Even before the time of Christ, pagan Syrians practiced a similar ritual. “A concept superficially similar to the biblical scapegoat is attested in two ritual texts in archives at Ebla of the 24th century BC. They were connected with ritual purification on the occasion of the king’s wedding. In them, a she-goat with a silver bracelet hung from her neck was driven forth into the wasteland of “Alini”; “we” in the report of the ritual involves the whole community. Such “elimination rites”, in which an animal, without confession of sins, is the vehicle of evils (not sins) that are chased from the community are widely attested in the Ancient Near East.”

“Later, the Ancient Greeks practiced a scapegoating rite in which a cripple or beggar or criminal (the pharmakos) was cast out of the community, either in response to a natural disaster (such as a plague, famine or an invasion) or in response to a calendrical crisis (such as the end of the year). The scholia refer to the pharmakos being killed, but many scholars reject this, and argue that the earliest evidence (the fragments of the iambic satirist Hipponax) only show the pharmakos being stoned, beaten and driven from the community.”3

Note the word, “pharmakos”, later used to describe a person often already condemned to death sacrificed in ancient Greece as a means of purification or atonement for a city or community. Of course the obvious is the root word for pharmacy, which carries my thoughts to the drug culture. For some I suppose, illicit substances could be their expression, a religion of chemical “scapegoats”; more acceptable, even more righteous in their blindness, than inflicting religious harm of others? Hardly do they know the full and universal damage of their addiction.

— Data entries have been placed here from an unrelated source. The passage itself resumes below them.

A KEGG organism pathway
Organism: Nocardia farcinica NCTC11134 (Prokaryotes > Bacteria > Actinomycetota > Nocardia)
Only part of this genome's gene assignments is listed here.

## Genes
arsA (ERS450000_02399): Arsenical pump-driving ATPase [K01551; EC 7.3.2.7, 7.3.-.-]
secA1 (ERS450000_05329): preprotein translocase subunit SecA [K03070; EC 7.4.2.8]
secDF_1 (ERS450000_00362): preprotein translocase subunit SecD [K03072]
secE (ERS450000_04775): preprotein translocase subunit SecE [K03073]
secDF_2 (ERS450000_00363): preprotein translocase subunit SecF [K03074]
secY (ERS450000_03325): preprotein translocase subunit SecY [K03076]
sipP (ERS450000_05768): Signal peptidase I P [K03100; EC 3.4.21.89]
lspA (ERS450000_02325): Lipoprotein signal peptidase [K03101; EC 3.4.23.36]
ffh (ERS450000_05754): Fifty-four homolog [K03106; EC 3.6.5.4]
ftsY (ERS450000_05749): fused signal recognition particle receptor [K03110]
tatB (ERS450000_05196): sec-independent protein translocase protein TatB [K03117]
tatC2 (ERS450000_00910): sec-independent protein translocase protein TatC [K03118]
yidC (ERS450000_04188): YidC/Oxa1 family membrane protein insertase [K03217]

Name of this pathway: Protein export - Nocardia farcinica NCTC11134
KEGG pathway nfr03060
Class: Genetic Information Processing > Folding, sorting and degradation

The protein export is the active transport of proteins from the cytoplasm to the exterior of the cell, or to the periplasmic compartment in Gram-negative bacteria. The sec dependent pathway is the general protein export system that transports newly synthesized proteins into or across the cell membrane. The translocation channel is formed from a conserved trimeric membrane protein complex, called the Sec61/SecY complex. The twin-arginine translocation (Tat) pathway is another protein transport system that transports folded proteins in bacteria, archaea, and chloroplasts. Many Tat systems comprise three functionally different membrane proteins, TatA, TatB, and TatC, but TatA and TatE seem to have overlapping functions, with TatA having by far the more important role.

Christianity requires no further scapegoat, or does it? Has Christianity, as opposed to Christ-following,now in these post-modern times become victim to the same path as other religions? Was the Holocaust a necessary remedy for some underlying “burden of sin” by former Protestant Reformers who had failed in their pride to fully transfer that burden? Was slavery in Early America a response to a festering need for a savior, and thus unknowingly allowing professing Christian leaders justification for the trade of human flesh? Is today’s obvious classism and poverty unknowingly the result of those who benefit from the world’s greatest economy, yet still carry a burden of sin, allowing them comfort with charity instead of change?

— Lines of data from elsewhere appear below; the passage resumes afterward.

One subsystem of SRR22360833_bin.12 (ParkinsonLab/Chicken_microbiome), a genome-scale metabolic model of an organism or community that the file does not name: 4 reactions and 2 genes.

- Ribose 1-phosphate <=> ribose-5-phosphate in the cytosol. D-Ribose 1,5-phosphomutase (EC 5.4.2.7, 2.7.5.6), encoded by k141_74653_2025_3200.
- branching glycogen => Glycogen in the cytosol. 1,4-alpha-glucan branching enzyme (glycogen -> bglycogen) (EC 2.4.1.18), encoded by k141_198543_13833_12235.
- Amylose <=> Glycogen in the cytosol. 1,4-alpha-glucan branching enzyme (EC 2.4.1.18), encoded by k141_198543_13833_12235.
- Ribose 1-phosphate <=> alpha-D-Ribose 5-phosphate in the cytosol. D-Ribose 1,5-phosphomutase (EC 5.4.2.7, 2.7.5.6), encoded by k141_74653_2025_3200.

Genes: k141_74653_2025_3200, k141_198543_13833_12235

Subsystem: glycogen biosynthesis I (from ADP-D-Glucose)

Could the resurfacing of racism in America be symptomatic of a culture approaching that index of morality so starkly portrayed in the above photo? Perhaps even the pronounced acceleration of sex trade at national sporting events is the sick need of a scapegoat, allowing the wealthy to escape the bounds of civility, laying the sins of their perversion upon the flesh of another “less deserving” human?

Sin my friend is “falling short of the glory of God.” Religion in America may have become no more than a postmodern means of averting that awareness. Could the stirring of radical Islam, the resulting beheadings, the recent Kenyan murders be the result of another religion’s attempt to lay the sins of their humanity on the scapegoat of Christianity? Its enraged perpetrators seem always to shout, “God is Great!”

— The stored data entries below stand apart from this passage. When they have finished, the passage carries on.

One subsystem of FNED7-bin-3 (celawson87/reverseEcology), a genome-scale metabolic model of an organism or community that the file does not name: 4 reactions and 5 genes.
The model file names no subsystems; reactions are grouped by the subsystem or pathway that their identifiers have in BiGG, VMH, KEGG or MetaCyc.

1. Palmitoyl-CoA:retinol O-acyltransferase, EC 2.3.1.76
   Palmitoyl-CoA + Retinol <=> CoA + Retinol palmitate  (cytosol)
   Genes: FNED7-bin-3_CDS_3522

2. Acyl-CoA:retinol O-acyltransferase, EC 2.3.1.76
   Retinol + Acyl-CoA <=> CoA + H+ + Retinyl ester  (cytosol)
   Genes: FNED7-bin-3_CDS_3522

3. Retinol:NAD+ oxidoreductase, EC 1.1.1.1, 1.1.1.105
   NAD + Retinol <=> NADH + H+ + Retinal  (cytosol)
   Genes: FNED7-bin-3_CDS_3735 or FNED7-bin-3_CDS_3696 or FNED7-bin-3_CDS_3746 or FNED7-bin-3_CDS_3911

4. Palmitoyl-CoA:retinol O-acyltransferase, EC 2.3.1.76
   Palmitoyl-CoA + 11-cis-Retinol <=> CoA + 11-cis-Retinyl palmitate  (cytosol)
   Genes: FNED7-bin-3_CDS_3522

Subsystem: Retinol metabolism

Is this in fact the common need among all humanity? Are all other conversations, and the more politically acceptable discussions, such as racism, poverty, sexuality, even religious plurality, mere distractions from our real need? Not to cast blame on any one religion, for all practitioners mean well in their own minds.  Yet, but when all mankind was provided with a visitation from the God of all people, one willing to become the sacrifice, He was ironically rejected.

Still yet in that irony, He so beautifully became the scapegoat mankind has been searching for even until this day. Who else has lived the life that so many during this “holiday season” desire to emulate, even if unspoken.

“Let not the picture vanish until you have rejoiced in your own deliverance, and adored the loving Redeemer upon whom your iniquities were laid.”- Spurgeon

And for those who find it difficult to believe, some of the last words of Jesus: “Father forgive them, for they know not what they do.”